Feeling socially disconnected may lead us to lower our threshold for determining that another being is animate or alive, according to new research published in Psychological Science, a journal of the Association for Psychological Science.

“This increased sensitivity to animacy suggests that people are casting a wide net when looking for people they can possibly relate to — which may ultimately help them maximize opportunities to renew social connections,” explains psychological scientist and lead researcher Katherine Powers of Dartmouth College.

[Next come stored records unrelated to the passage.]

Organism: Homo sapiens
Source: Enrichr library MCF7 Perturbations from GEO
Set type: genes differentially expressed in MCF7 cells after a perturbation
Resource: http://www.ncbi.nlm.nih.gov/geo/

Up-regulated or higher (389):
A4GALT, ABLIM3, ACP6, ADGRG6, ADM, ADNP2, ADORA2B, AGR2, AMD1, AMY1C, ANO8, ANP32A, ANXA1, AQP3, ARAP2, ARHGAP12, ARHGAP21, ARHGEF2, ARL14, ARMC7, ASPHD2, ATG101, ATP1B1, ATP2B1, ATP2B1-AS1,
AUP1, B4GALT1, BAIAP2L1, BHLHE40, BMP7, BOK, BTG3, C1QL4, CACFD1, CALHM2, CAMSAP1, CARD10, CASP9, CAVIN1, CBLB, CCDC120, CCDC83, CCDC89, CCN1, CCN2, CCNA1, CCND1, CCNF, CCNYL1, CDC34,
CDC42EP1, CDC42EP2, CDK12, CEACAM1, CEBPA, CEBPB, CELSR2, CEMIP, CENPV, CGB2, CHST15, CLCF1, CLDN1, CLDN4, CORO1A, CORO1C, CPLX1, CPXM1, CROT, CTDSPL, CTNNAL1, CXCR4, CYP24A1, CYSRT1, DCUN1D3,
DDX21, DDX47, DEGS1, DIO3, DKK1, DNAJC22, DOK7, DRP2, DUSP14, DUSP16, DUSP4, DUSP5, EDN1, EGLN3, EGR1, EGR2, ELK1, ELL2, EML4, EPHA2, EPOP, ERO1A, ERRFI1, ETS2, F2RL1,
FAM107B, FAM131A, FAM89A, FERMT2, FHL2, FHL3, FJX1, FKBP5, FNDC3B, FOS, FOSB, FOSL1, FOXC1, FOXD1, FOXO1, FOXQ1, FUT8-AS1, GAGE12H, GAL, GDF15, GJB2, GNPNAT1, GPKOW, GPR137C, GPR87,
GPRC5A, GPRIN1, GRAMD2B, GRB10, HBEGF, HNRNPF, HOMER1, HSPE1, HTR3C, ID4, IDI1, IER3, IFNGR2, IGF1R, IGF2BP2, IL27RA, INPP1, IQCC, IRF2BP2, IRF5, IRX2, ISG20, ITGA2, ITGAV, JAG1,
JARID2, KBTBD11, KCNF1, KCTD11, KCTD13, KCTD15, KCTD17, KDM6B, KIAA0513, KISS1R, KLF13, KLF4, KLF6, KLK6, KREMEN2, KRT80, LGALS16, LHFPL2, LINC01396, LOC441666, LOC729950, LONRF2, LONRF3, LOXL4, LRATD2,
LRFN4, LRRC3, LRRC8B, LYLDT1, LYPD1, LYSMD2, MALL, MANCR, MAP3K5, MAP4K3, MAP6D1, MAT2A, MBOAT4, MCL1, MEX3D, MID1IP1, MIDN, MIR1470, MIR15B, MIR181A1, MIR21, MIR376C, MIR503HG, MIR611, MIR614,
MIR638, MOB3C, MRTFA, MSI1, MYADM, MYB, MYC, MYEOV, MYO10, NAB1, NAB2, NDUFAF4, NFKBIE, NIPAL1, NOC3L, NOP16, NOS1, NPAS1, NPC1, NUCB2, NUMBL, NUP35, ODAD2, OR2Y1, OR4S1,
OR6Y1, OTULINL, OXTR, PALLD, PALS2, PAQR7, PAWR, PAX9, PBDC1, PDE4A, PDK4, PDLIM5, PHLDA1, PHLDA2, PIM1, PIM2, PISD, PLEKHO1, PLK2, PMEPA1, PPARG, PPME1, PRAG1, PRDM12, PRNP,
PRR7, PRSS22, PSAPL1, PSD, PTGER2, PTPRE, PTRH2, RAB31, RAB7B, RASD1, RASEF, RASGEF1A, RBM38, RBMS1, RBPMS2, RGCC, RGS2, RGS22, RIT2, RNF148, RNFT1, RPF2, RPL23, RPS8, RRP12,
RTL6, S100A6, S1PR3, SAMD8, SAMD9, SARS1, SEC14L2, SEL1L3, SEMA3B, SEMA4F, SERPINA3, SERPINB8, SERTAD1, SERTAD2, SFPQ, SGMS2, SHH, SHISA2, SIPA1L2, SLC10A3, SLC16A5, SLC16A9, SLC25A17, SLC41A2, SLC45A3,
SLC4A7, SLC7A1, SLC7A11, SLC7A5, SLCO4C1, SMAD3, SMCO4, SNAPC2, SNAR-A1, SNHG10, SNORA27, SNORA50C, SNORD2, SOCS1, SOWAHC, SOX21, SOX8, SOX9, SPATA2L, SPHK1, SPIRE1, SPIRE2, SPOCD1, SPOCK1, SPOCK3,
SPRED1, SPRED2, SPRR2B, SRF, SRGAP1, SRXN1, ST3GAL1, ST6GALNAC2, ST7-OT4, STAMBPL1, STMN3, STX3, SYBU, SYT12, TAF11, TBX21, TCIM, TELO2, TES, TEX10, TFF1, TFPI2, THBD, THBS1, TIMP3,
TMEM158, TMEM200A, TMEM51, TMT1B, TNFRSF11B, TNFRSF12A, TNFRSF21, TOP1P2, TP63, TRA2B, TRIB1, TRIB2, TRIM16L, TRIM47, TUBB2A, TUBB6, TXNRD1, UBALD1, UBALD2, UBQLN3, UCK2, UGDH, USP12, UTP4, VASN,
VRK2, WWTR1, ZBTB35, ZBTB46, ZBTB8A, ZCCHC12, ZFAND2A, ZFP57, ZNF143, ZNF562, ZNF750, ZSWIM4, ZSWIM6, ZYX

Down-regulated or lower (211):
SIRT4, ZMYND8, BCAS1, AVPR1B, ANKRD50, PSCA, IFI6, IFIH1, ANKRD34B, MIR885, MIR374A, DORIP1, IGSF23, TBC1D9, OR10J5, ORC5, CPB1, METTL25, ASF1A, ITPR1, SACK1B, TANC1, ZMIZ1, PARP16, OR6W1P,
HCAR1, POLG2, IFI27, SPHK2, MOAP1, CENPQ, CAMTA2, PLEKHS1, HTT, FANCE, KCNJ8, TENT5B, SERPINB12, ASAP3, GRHL2, IRF8, KLHDC2, SNORA51, ID3, KBTBD7, MECP2, ABCA1, RSF1, EID2, CNGB3,
RCOR3, FAM221A, PDXK, H2AC25, KLHL20, PPP1R3C, CLMB, ARID3A, SLC2A12, CLASP1, TEDC2, PPFIBP2, HEXIM2, CGN, BTG2, ATP1A1-AS1, GABRA3, ID2, MIR221, KIF7, NBN, TRIB3, DHRS13, ACACB, SLC16A6,
SOX2, FADS6, RGL1, SLC11A2, CDKN2B, KCTD18, SKIDA1, ARL6IP5, DEK, OR6C70, RIN2, RNF43, PPM1H, CHD6, POLR3B, CA5B, MIR384, EPDR1, WFS1, MIR450B, SNORD12C, EFNA1, GPR50, TFAP4, CCDC9B,
TEKT1, IFFO2, CCNG2, TMEM65, SNX3, WASF3, IRF2BPL, FZD4, ZBED8, SNORD114-4, TBCEL, MDH1B, CSTF2T, MTRFR, PARP10, PWWP2A, ARL5C, CLEC4M, INAVA, ARMCX1, GRID1, MAFB, DPY19L2, KIDINS220, CLPS,
CYP1A1, PIK3R3, FGD3, SLC31A2, KHDC4, MIR553, CAMK2G, GPAM, SAC3D1, CARD8, GNE, NCOR1, SLC47A1, ZFHX3, TTC16, SH3RF2, TRIM24, B3GNT1, NKX3-2, HSF2, ADCK5, PCMTD1, RAB20, GOLPH3L, SRCAP,
FAHD2CP, MTMR4, ATXN8OS, MCPH1, ZFP2, FRAT2, TNS3, SASH1, P2RY6, MIR1915HG, SMAD6, AFAP1L2, CFAP47, SLC13A4, ACTG2, FAM217B, SPG11, OVGP1, MESP1, DOK1, PLEKHF1, AASDHPPT, RTN4RL1, SLC16A11, PPM1D,
ING4, PPP1R3D, RN7SK, PRR15L, PWWP3B, ZHX3, TOM1L1, GJB7, H2BC8, C12orf76, SHLD2, CASTOR1, RBBP8NL, PALS1, RNF144B, KPNB1, AQP11, EPN3, C1QTNF7, TSC22D3, TCHHL1, RRAGC, FABP12, CDH18, OVOL2,
REV3L, SLC25A12, TXNIP, CMTM2, ANKRD37, TENT5C, SUOX, CIART, FZD2, ACTRT3, EPOR

Set: 100ng/mL EGF 3 hrs GSE39417 mcf7:484
Study: GSE39417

These findings enhance our understanding of the factors that contribute to face perception, mind perception, and social relationships, but they could also shed light on newer types of relationships that have emerged in the modern age, Powers argues, including our relationships with pets, online avatars, and even pieces of technology, such as computers, robots, and cell phones.
Feeling socially connected is a critical part of human life that impacts both mental and physical health; when we feel disconnected from others, we try to replenish our social connections.

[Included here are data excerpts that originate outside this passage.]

Gene set: Cyclosporin A-70 mg/kg in Corn Oil-Rat-Kidney-0.25d
Species: Rattus norvegicus
Database: Enrichr library DrugMatrix
Set type: genes differentially expressed in rat or human cells and tissues after a compound
Resource: https://ntp.niehs.nih.gov/drugmatrix/

Up-regulated or higher (344):
Abhd14a Abhd14b Abhd17c Acaa1b Acaa2 Acadl Acox1 Acsl4 Acsm2 Acy1 Adora3 Agxt2 Aif1 Akr1a1 Alad Areg Arhgap27 Arhgap8 Arl8a Arpin Aspg Atf3 Atp5f1a Atp5f1c Atp5mc3
Atp5pb Atp5po Bach1 Banf1 Bckdhb Bdh2 Bend5 Bkgd Bmal1 Bola3 Bri3 Bsg Btbd2 Btf3 C18h18orf32 C1h11orf58 C1qbp C5h1orf210 Calml4 Capn15 Cars1 Ccdc12 Cdk20 Ces1c Ces1e
Chac1 Chmp6 Chst10 Cib1 Cideb Clybl Cmbl Cnpy3 Coa5 Col14a1 Comt Copz1 Cotl1 Cox19 Cox7b Cpa1 Cpeb4 Creg1 Crtap Crym Ctf1 Ctsl Cxcl10 Cxhxorf38 Cyb5a
Cyp2e1 Cyp4a8 Dao Dapk1 Ddc Dek Depp1 Dgkg Dhrs1 Dio1 Dpm2 Dpp7 Dpys Dram2 Dusp7 Echdc1 Eci3 Ehd1 Eif2s1 Eif2s2 Eif5 Eln Emc2 Ephx2 Espn
Ethe1 Ezr Faap24 Fahd1 Fam20c Farsb Fbp1 Fcgr3a Fmo1 Fn3k Folr1 Fth1 Fundc1 Fxyd2 G0s2 Gadd45a Gal Galnt11 Gars1 Gclc Gfm1 Glmp Glod5 Glyatl2 Gpx3
Grpel1 Gsr Gsta2 Gstm1 Gsta3 Gstt3 Guk1 Haao Hacl1 Herpud1 Hexa Higd2a Hmga2 Hnmt Hnrnph3 Hoga1 Hpn Hprt1 Hrg Hsbp1 Hspe1 Iah1 Iars1 Id3 Ifrd1 Igfbp3
Igsf11 Immt Inhbe Irak2 Jade1 Jagn1 Jun Kat2b Kcna2 Khk Pnp Kmt2b Krt7 Lactb2 Lamp1 Lamtor1 Lamtor2 Ldhb Ldhd Lmcd1 LOC100912041 LOC120101643 LOC302085 Lrp2 Maf
Mag Manf Map2k5 Map3k12 Med1 Mettl3 Mlycd Mmp2 Mocs1 Mpst Mrpl15 Mrpl17 Mrpl18 Mrps18b Mrps25 Mrps7 Msmo1 Mthfd2 Naxe Ndel1 Ndrg1 Ndufa10l1 Ndufaf3 Ndufaf8 Ndufb7
Nfib Nherf1 Nid2 Nipsnap1 Nit1 Nlgn2 Nme3 Nptxr Nrep Nubp1 Nudt16l1 Numa1 Odc1 Osgin1 Ovca2 Oxa1l Pabir1 Paf1 Pah Papss1 Paxx Pbld1 Pcbp4 Pdrg1 Pdzk1ip1
Pebp1 Pecr Perp Phpt1 Pklr Plac8 Pmp22 Polr2c Popdc2 Ppargc1a Ppp1ca Ppp1cc Prdx2 Prodh2 Prxl2b Psat1 Psmc4 Psmd3 Psmd6 Psme2 Psph Pts Pttg1ip Rab11a Rap1gap
Rarres2 Ren RGD1561181 RGD1564906 Rmdn3 Rnf19a Rnls Rpl10 Rpl10a Rpl21 Rpl32 Rpl39 Rps19 Rps3a Rps6 RT1-Da Samm50 Sars1 Sc5d Scn4a Sdhb Sec11a Sec23b Selenop Sephs1
Sgta Sh3tc2 Shmt2 Slc16a1 Slc17a5 Slc19a1 Slc22a1 Slc22a12 Slc22a18 Slc22a2 Slc25a3 Slc25a33 Slc25a45 Slc29a3 Slc37a4 Slc66a2 Slc6a18 Slc7a7 Slc7a9 Spns1 Sptbn1 Srsf5 Ssb Ssna1 Stmn1
Stmp1 Stradb Sugp2 Sult1c2a Sumo3 Swi5 Tacr1 Taldo1 Tars1 Tceal9 Tent4b Tff3 Thada Thnsl2 Tmcc2 Tmed9 Tmem14c Tmem254 Tmem50a Tmlhe Tnfrsf9 Tnfsf12 Tnip1 Tpcn1 Trappc6a
Tsc22d1 Tspan8 Tst Tubb4b Txn1 Txnip Ube2b Ubqln4 Ufsp2 Upb1 Uso1 Usp3 Vps29 Washc3 Wdr12 Xylb Zfp36 Zfp746

Down-regulated or lower (256):
Mif, Vdac3, Tspan12, Atp6v0b, Umod, Itgb1, Smndc1, Tmem147, Pacc1, Rps10, Cul3, Plpp3, Stard7, Ldha, Hif1a, Selenof, Ltap1, Mal2, Retsat, Mpc1, Htra1, Anxa5, Klk1b3, Pyroxd2, Ankrd13c,
Tmed7, Isyna1, Inmt, Btbd1, Prelid1, Actr10, Wdr77, Timm10, Mgmt, Atp5mc1, Ppp2cb, Ndufa5, Ywhah, Uqcrh, Tceal8, Cpt1a, Grhpr, Cr1l, Emc10, Prdx1, Eps8l2, Sft2d2, Echs1, Zfp36l1, S100a4,
Mpp1, Cltrn, Grn, Sat2, Tm9sf2, Ndufb10, HIAT1, Pfdn5, Tsc22d4, Clcnka, UGT1A6, Tnc, Ybx3, Dab2ip, C1galt1c1, Cby1, Chmp5, Chd8, Ndfip1, Rnf10, Uba2, Cxxc5, Cela1, Ankrd10, Laptm4b,
Cdh1, Atp6ap2, Lamp2, Xpo1, Araf, Pcbp1, Pgcka1, Abca2, Slc30a9, Tmem256, Glod4, Dstn, Aldh6a1, Dnaja2, Smad5, Nat8f3, Hspa8, Anpep, Rab5if, Cd74, Plbd2, Ppp1cb, Ndufb5, Sod2, Atp2b1,
Cnn3, Atp6v1f, Atrx, S100a16, Phb2, Sert1, Rps11, Zfand6, Arl6ip5, Psma4, Chchd3, Cmpk1, Slc38a2, Idh3g, Golga7, Rbp1, Gstp1, Sub1, Cdc50a, Son, Sdcbp, Cs, Nme2, Gc, Spp2,
Esd, Ddi2, S100a13, S100a1, Cisd1, Slc35e3, Nit2, Eif4e, Atp6v1a, Vegfa, Eps8, Rere, Rps20, Slc25a36, Sypl1, Brd3, Zwint, Hadh, Dynll1, Rbbp7, Snx6, Ppp1r1a, Col4a5, Kdelr2, Ldhal1, Ivns1abp,
Spon1, LOC690109, Hao2, Egf, Cryab, Pacsin2, Ankmy2, Arl8b, Adtrp, Slc7a12, Cd48, Tagln2, Tspan3, G3bp2, Dcn, Cstb, Cdo1, Psmb7, Clic2, Atp1b1, Nnt, Eif3g, Sostdc1, Akr7a3, Plod2,
Rfk, Eif2b4, Arf4, Gdi2, Rufy1, Rida, Dnpep, Csde1, Rpsa, Ndufb8, Ermp1, Tmem183a, Defb1, Kiaa1191, Ubl3, Maged2, Glul, Rnasek, Spp1, Wdfy1, Psma5, Cltc, Akr1b1, Mdh2, Calb1,
Kifc1, Plekhb2, Rmi1, Tsen34, Arl2bp, Atp1b3, Dlat, Ptpn23, Tmbim6, Mrfap1, Nudt4, Ndufv2, Slc3a1, Slc25a10, Rpl6, Tmt1a, Slc3a2, Ctsf, Mgp, Cpq, Bzw2, Hsd11b2, Tgoln2, Mier1, Hmgn1,
Anxa1, Igfbp5, Klf9, Apcs, Gabarap, Auh, Tmem204, Smagp, Trappc2, Pck1, Hnrnpk, Cd63, Ugdh, Itm2c, Gbe1, Fhl1, Efr3a, Rab29, Fmo3, Hibadh, Anp32e, Adprs, Ccni, Rbis, Ptgds,
Rnf130, C13h1orf116, Babam2, Mxd4, H1f0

“As social beings, we have an intrinsic motivation to pay attention to and connect with other people,” says Powers. “We wanted to examine the influence of this social motive on one of the most basic, low-level aspects of social perception: deciding whether or not a face is alive.”
Powers and colleagues had 30 college students view images of faces, which were actually morphs created by combining inanimate faces (such as a doll’s face) with human faces. The morphs ranged from 0% human to 100% human and showed both male and female faces.
The morphs were presented in random order and the students had to decide whether each face was animate or inanimate. Afterwards, they completed a survey that gauged their desire for social connections, in which they rated their agreement with statements such as “I want other people to accept me.”
The data revealed that desire for social connections was associated with a lower threshold for animacy. In other words, participants who had high scores on the social connections measure didn’t need to see as many human-like features in a face order to decide that it was alive.
To see if there might be a causal link, Powers and colleagues conducted another study in which they experimentally manipulated feelings of social connection.
A separate group of college students completed a personality questionnaire and were provided feedback ostensibly based on the questionnaire. In reality, the feedback was determined by random assignment. Some students were told that their future lives would be isolated and lonely, while others were told their lives would contain long-lasting, stable relationships. The feedback also included personality descriptions and statements tailored to each participant to ensure believability.
The students then viewed the face morphs.
As expected, students who had been told they would be isolated and lonely showed lower thresholds for animacy than those who were told they would have long-lasting relationships.
These findings are particularly interesting, the researchers argue, because previous research has shown that people are typically cautious in determining whether a face is alive:
“What’s really interesting here is the degree of variability in this perception,” says Powers. “Even though two people may be looking at the same face, the point at which they see life and decide that person is worthy of meaningful social interaction may not be the same — our findings show that it depends on an individual’s social relationship status and motivations for future social interactions.”
“I think the fact that we can observe such a bias in the perception of basic social cues really underscores the fundamental nature of the human need for social connection,” Powers adds.